The Deputy has tabled an amendment on 20% as opposed to 90%. Regarding what we are achieving with the 20%, we need to remember the marginal rate of tax in the 1980s was 65%. The 80% tax introduced that was introduced by the National Asset Management Agency Act 2009 was on windfall gains, not normal gains. We have never had an income tax rate close to the rate suggested in the amendment and as the Deputy put in his comments.

The 20% rate is the standard rate of income tax. It is the rate of dividend withholding tax that applies to distributions by Irish companies and it is the rate of withholding that applies to dividends from real estate investment trusts, REITs. The proposed 20% Irish real estate fund, IREF, withholding tax is a full and final liability. The income cannot be reduced by any expenses or losses and the rate of tax can only be reduced by a double tax treaty where the unit holder is a portfolio investor who holds less than 10% of the units in a fund.

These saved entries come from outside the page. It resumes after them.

A pathway in Canis familiaris.

How the pathway is wired (the order is not curated; it follows the arrows of the diagram):
1. TGFA binds (EGFR, ERBB2)
2. (EGFR, ERBB2) -> GRB2
3. (EGFR, ERBB2) -> (PLCG1 {P at Tyr1253, P at Tyr783, P at Tyr771}, PLCG2)
4. GRB2 -> (SOS1, SOS2)
5. (SOS1, SOS2) -> (HRAS, KRAS, NRAS)
6. (HRAS, KRAS, NRAS) -> (ARAF, BRAF, RAF1)
7. (ARAF, BRAF, RAF1) -> (MAP2K1 {P at Ser222, P at Ser218}, MAP2K2 {P at Ser226, P at Ser222})
8. (MAP2K1 {P at Ser222, P at Ser218}, MAP2K2 {P at Ser226, P at Ser222}) -> (MAPK1 {P at Tyr187, P at Thr185}, MAPK3 {P at Thr202, P at Tyr204})
9. (MAPK1 {P at Tyr187, P at Thr185}, MAPK3 {P at Thr202, P at Tyr204}) -> CCND1 [nucleus] (dashed line)
10. (PLCG1 {P at Tyr1253, P at Tyr783, P at Tyr771}, PLCG2) -> IP3
11. (PLCG1 {P at Tyr1253, P at Tyr783, P at Tyr771}, PLCG2) -> DAG
12. IP3 -> ER
13. ER -> Ca²⁺
14. Ca²⁺ -> (PRKCA, PRKCB, PRKCG)
15. (PRKCA, PRKCB, PRKCG) -> (ARAF, BRAF, RAF1)
16. DAG -> (PRKCA, PRKCB, PRKCG)
17. EGF binds EGFR
18. HGF binds MET
19. MET -> GRB2
20. MET -> (PLCG1 {P at Tyr1253, P at Tyr783, P at Tyr771}, PLCG2)
21. MET -> (PIK3CA, PIK3CB, PIK3CD)
22. (PIK3CA, PIK3CB, PIK3CD) -> PIP3
23. PIP3 -> PDPK1 {P at Ser241}
24. PIP3 -> (AKT1 {P at Thr308, P at Ser473}, AKT2 {P at Thr309}, AKT3)
25. PDPK1 {P at Ser241} -> (AKT1 {P at Thr308, P at Ser473}, AKT2 {P at Thr309}, AKT3)
26. (AKT1 {P at Thr308, P at Ser473}, AKT2 {P at Thr309}, AKT3) -| BAD {P at Ser99}
27. (AKT1 {P at Thr308, P at Ser473}, AKT2 {P at Thr309}, AKT3) -| CASP9 {P at Ser196}
28. (AKT1 {P at Thr308, P at Ser473}, AKT2 {P at Thr309}, AKT3) -| FOXO3 {P at Ser253, P at Thr32}
29. VEGFR -> KRAS
30. KRAS -> (PIK3CA, PIK3CB, PIK3CD)
31. KRAS -> RASSF1
32. KRAS -> (ARAF, BRAF, RAF1)
33. RASSF1 -| CCND1 (PMID 12024041)
34. CCND1 -> Proliferation (dashed line)
35. FHIT -> CASP8 (dashed line; PMID 17328863)
36. CASP8 -> BID
37. BID -> CYCS [mitochondria]
38. CYCS [mitochondria] -> CASP9
39. CASP9 -> CASP3
40. CASP3 -> Reduced apoptosis Cell-cycle progression (dashed line)
41. (Crizotinib, ceritinib, Alectinib, Brigatinib, Lorlatinib) -| (EML4, ALK)
42. (EML4, ALK) -> (PLCG1 {P at Tyr1253, P at Tyr783, P at Tyr771}, PLCG2)
43. (EML4, ALK) -> (PIK3CA, PIK3CB, PIK3CD)
44. (EML4, ALK) -> (HRAS, KRAS, NRAS) (dashed line)
45. (EML4, ALK) -> INSL3 (JAK3)
46. INSL3 (JAK3) -> (STAT3, STAT5A {P at Tyr694}, STAT5B)
47. (STAT3, STAT5A {P at Tyr694}, STAT5B) -> Cell survival (dashed line)
48. Crizotinib -| MET
49. (Selpercatinib, Pralsetinib) -| RET
50. RET fusions (KIF5B, KIF5C, KIF5A, RET) -> (HRAS, KRAS, NRAS)
51. Sotorasib -| KRAS
52. RASSF5 is linked to RASSF1
53. RASSF5 -> STK4
54. STK4 -> Reduced apoptosis (dashed line)
55. (Trametinib, Dabrafenib) -| (MAP2K1 {P at Ser222, P at Ser218}, MAP2K2 {P at Ser226, P at Ser222})
56. (Binimetinib, Encorafenib) -| (MAP2K1 {P at Ser222, P at Ser218}, MAP2K2 {P at Ser226, P at Ser222})
57. (BAD {P at Ser99}, CASP9 {P at Ser196}, FOXO3 {P at Ser253, P at Thr32}) -> Anti-apoptosis (dashed line)
58. Selumetinib -| (MAP2K1 {P at Ser222, P at Ser218}, MAP2K2 {P at Ser226, P at Ser222})
59. Retinoic acid -> Retinoic acid [nucleus] (catalysed by (CRABP1, CRABP2); PMID 23322901)
60. Retinoic acid [nucleus] binds (RARB, RXRA, RXRB, RXRG)
61. (RARB, RXRA, RXRB, RXRG) -> Tumor progression [nucleus] (dashed line)
62. CDKN2A/ p16 INK4A [nucleus] -| (CDK4, CDK6, CCND1)
63. (CDK4, CDK6, CCND1) -> RB1 {P at Ser249} [nucleus]
64. DNA damage [nucleus] -> TP53 [nucleus]
65. TP53 [nucleus] -> (BAK1, CDKN1A, BAX, DDB2, GADD45A, GADD45B, GADD45G, POLK) (dashed line)
66. (BAK1, CDKN1A, BAX, DDB2, GADD45A, GADD45B, GADD45G, POLK) -> Uncontrolled proliferation Increased survival Genomic instability [nucleus] (dashed line)
67. (NECAB3 (E2F1), E2F2, E2F3) is linked to RB1 {P at Ser249} [nucleus]
68. (NECAB3 (E2F1), E2F2, E2F3) -> [G1 to S progression] [nucleus] (dashed line)

Members (74): EGF, PIK3CA, CRABP1, EML4, BAK1, TGFA, AKT1, HRAS, KRAS, CDKN1A, BAD, PDPK1, RB1, RASSF1, EGFR, JAK3, HGF, KIF5B, PRKCA, STK4, RARB, CDK4, TP53, ERBB2, GRB2, SOS1, SOS2, NRAS, ARAF, BRAF, RAF1, MAP2K1, MAP2K2, MAPK1, MAPK3, PLCG1, PLCG2, PRKCB, PRKCG, PIK3CB, PIK3CD, AKT2, AKT3, CASP9, FOXO3, ALK, STAT3, STAT5A, STAT5B, CCND1, RASSF5, RXRA, RXRB, RXRG, CDK6, E2F1, E2F2, E2F3, BAX, DDB2, GADD45A, GADD45B, GADD45G, POLK, CASP8, FHIT, BID, CASP3, CYCS, CRABP2, KIF5C, KIF5A, RET, MET

Compounds: DAG, Crizotinib, PIP3, Binimetinib, Ca²⁺, Trametinib, Retinoic acid, IP3, Dabrafenib, Selumetinib, Selpercatinib, Encorafenib, Pralsetinib, Sotorasib, ceritinib, Alectinib, Brigatinib, Lorlatinib

This is the pathway: Non-small cell lung cancer
Canis familiaris pathway, WikiPathways WP4255
This pathway was inferred from Homo sapiens pathway WP4255.gpml (WP4255_r142399) with a 96.0% conversion rate.
Classified as: lung cancer pathway; lung cancer; bronchial epithelial cell; lung non-small cell carcinoma; cancer pathway; squamous cell carcinoma; lung large cell carcinoma; lung adenocarcinoma; disease pathway

Non-small cell lung cancer (NSCLC) represents 85% of lung cancer and is defined as any type of epithelial lung cancer that is _not_ small cell carcinoma, including squamous cell (SCC), adeno (AC) and large-cell carcinoma. 
Mutations in NSCLC:
KRAS (mutated in ~29% of NSCLC patients) inactivates its GTPase activity and the p21-RAS protein continuously transmits growth signals to the nucleus. 
Mutations or overexpression of EGFR (~22% of NSCLC patients) leads to increased proliferation. 
The abnormal fusion of EML4-ALK (~5% of NSCLC patients) leads to constitutive ALK activation, which causes cell proliferation, invasion, and inhibition of apoptosis. 
Inactivating mutation of p53 (~50% of NSCLC patients) leads to reduced apoptosis and proliferation. 
The protein encoded by the p16INK4a, CDKN2A, inhibits formation of CDK-cyclin-D complexes by competitive binding of CDK4 and CDK6. p16INK4a is mutated in ~12% of NSCLC patients, which leads to a loss of this inhibitory effect.

RARB is a nuclear retinoic acid receptor whose function is often lost in NSCLC, leading to a loss of cell growth control. 

This pathway was developed based on KEGG. Phosphorylation sites were added based on information from PhosphoSitePlus (R).

Linked pathways: Calcium signaling; PI3K-Akt signaling; Ras signaling; G1 to S progression; p53 signaling; Cell cycle
Literature for components:
- Crizotinib: PMID 20979469
- Binimetinib: PMID 38357801
- RASSF1: PMID 17878233
- Trametinib: PMID 29438093
- Dabrafenib: PMID 29438093
- STK4: PMID 15948711
- Selumetinib: PMID 28675058
- Selpercatinib: PMID 39983053
- RASSF5: PMID 15948711
- FHIT: PMID 17328863
- Encorafenib: PMID 38357801
- KIF5A: PMID 29128428
- Pralsetinib: PMID 39983053, 34118197
- Sotorasib: PMID 38375734
- VEGFR: PMID 19629074
- ceritinib: PMID 38375734
- Alectinib: PMID 38375734
- Brigatinib: PMID 38375734
- Lorlatinib: PMID 38375734
References:
- Hornbeck PV et al. (2015) PhosphoSitePlus, 2014: mutations, PTMs and recalibrations. Nucleic Acids Res. PMID 25514926
- Connolly RM et al. (2013) Molecular pathways: current role and future directions of the retinoic acid pathway in cancer prevention and treatment. Clin Cancer Res. PMID 23322901
- Soda M et al. (2007) Identification of the transforming EML4-ALK fusion gene in non-small-cell lung cancer. Nature. PMID 17625570
- Sasaki T et al. (2010) The biology and treatment of EML4-ALK non-small cell lung cancer. Eur J Cancer. PMID 20418096
- . PMID 15948711
- Shivakumar L et al. (2002) The RASSF1A tumor suppressor blocks cell cycle progression and inhibits cyclin D1 accumulation. Mol Cell Biol. PMID 12024041
- Casaluce F et al. (2017) Selumetinib for the treatment of non-small cell lung cancer. Expert Opin Investig Drugs. PMID 28675058
- Riely GJ et al. (2024) A plain language summary of the PHAROS study: the combination of encorafenib and binimetinib for people with BRAF V600E-mutant metastatic non-small-cell lung cancer. Future Oncol. PMID 38357801
- Gautschi O et al. (2025) Selpercatinib in RET Fusion-Positive Non-Small Cell Lung Cancer: Final Safety and Efficacy, Including Overall Survival, From the LIBRETTO-001 Phase I/II Trial. J Clin Oncol. PMID 39983053
- Xu J et al. (2024) Advancements in NSCLC: From Pathophysiological Insights to Targeted Treatments. Am J Clin Oncol. PMID 38375734
- Kwak EL et al. (2010) Anaplastic lymphoma kinase inhibition in non-small-cell lung cancer. N Engl J Med. PMID 20979469
- (2017) AACR Project GENIE: Powering Precision Medicine through an International Consortium. Cancer Discov. PMID 28572459
- Deng WG et al. (2007) Induction of apoptosis by tumor suppressor FHIT via death receptor signaling pathway in human lung cancer cells. Biochem Biophys Res Commun. PMID 17328863
- . PMID 29128428
- KEGG Non-small cell lung cancer https://www.kegg.jp/dbget-bin/www_bget?pathway+map05223. KEGG Pathway map05223
- Gainor JF et al. (2021) Pralsetinib for RET fusion-positive non-small-cell lung cancer (ARROW): a multi-cohort, open-label, phase 1/2 study. Lancet Oncol. PMID 34118197
- Odogwu L et al. (2018) FDA Approval Summary: Dabrafenib and Trametinib for the Treatment of Metastatic Non-Small Cell Lung Cancers Harboring BRAF V600E Mutations. Oncologist. PMID 29438093
- Donninger H et al. (2007) The RASSF1A tumor suppressor. J Cell Sci. PMID 17878233
- Jänne PA et al. (2009) Factors underlying sensitivity of cancers to small-molecule kinase inhibitors. Nat Rev Drug Discov. PMID 19629074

By way of comparison, the equivalent rate in Germany is 26.375%, the UK is 20%, Italy is 26% and Spain is 19%. Therefore a rate of 90% or anywhere near that rate would be completely out of sync with international norms.

The Deputy had a question on the 25% threshold in so far as the 96 funds are concerned. I already had a discussion with Deputy Donnelly on the reasoning for the 25%. That is there to ensure we are capturing those funds whose only business is the play they have made in Irish property or Irish property-backed assets. There is another main purpose test in the legislation. If they are less than 25% but the purpose of the fund's operations is to make that gain, they will be captured under the legislation.

In general, funds are taxed at the level of the investor. They are a means of making collective investments, diversifying risk and perhaps leveraging knowledge in a particular space. It avoids making a blind investment and gives greater investment power than an individual investor would otherwise have. In discussing earlier sections of the Finance Bill we referred to small investments in a start-up operation. Through a fund, they can make a more diverse investment in an area where as individuals they might not have been able to invest previously.

The fund would operate as follows. We have the idea of the fund being able to grow without taxation - a gross roll-up - so the taxation point comes not every time the fund grows but when that profit or income is paid out to the investor. They then pay tax as an investor in Ireland - at 41% for an individual - or in another jurisdiction.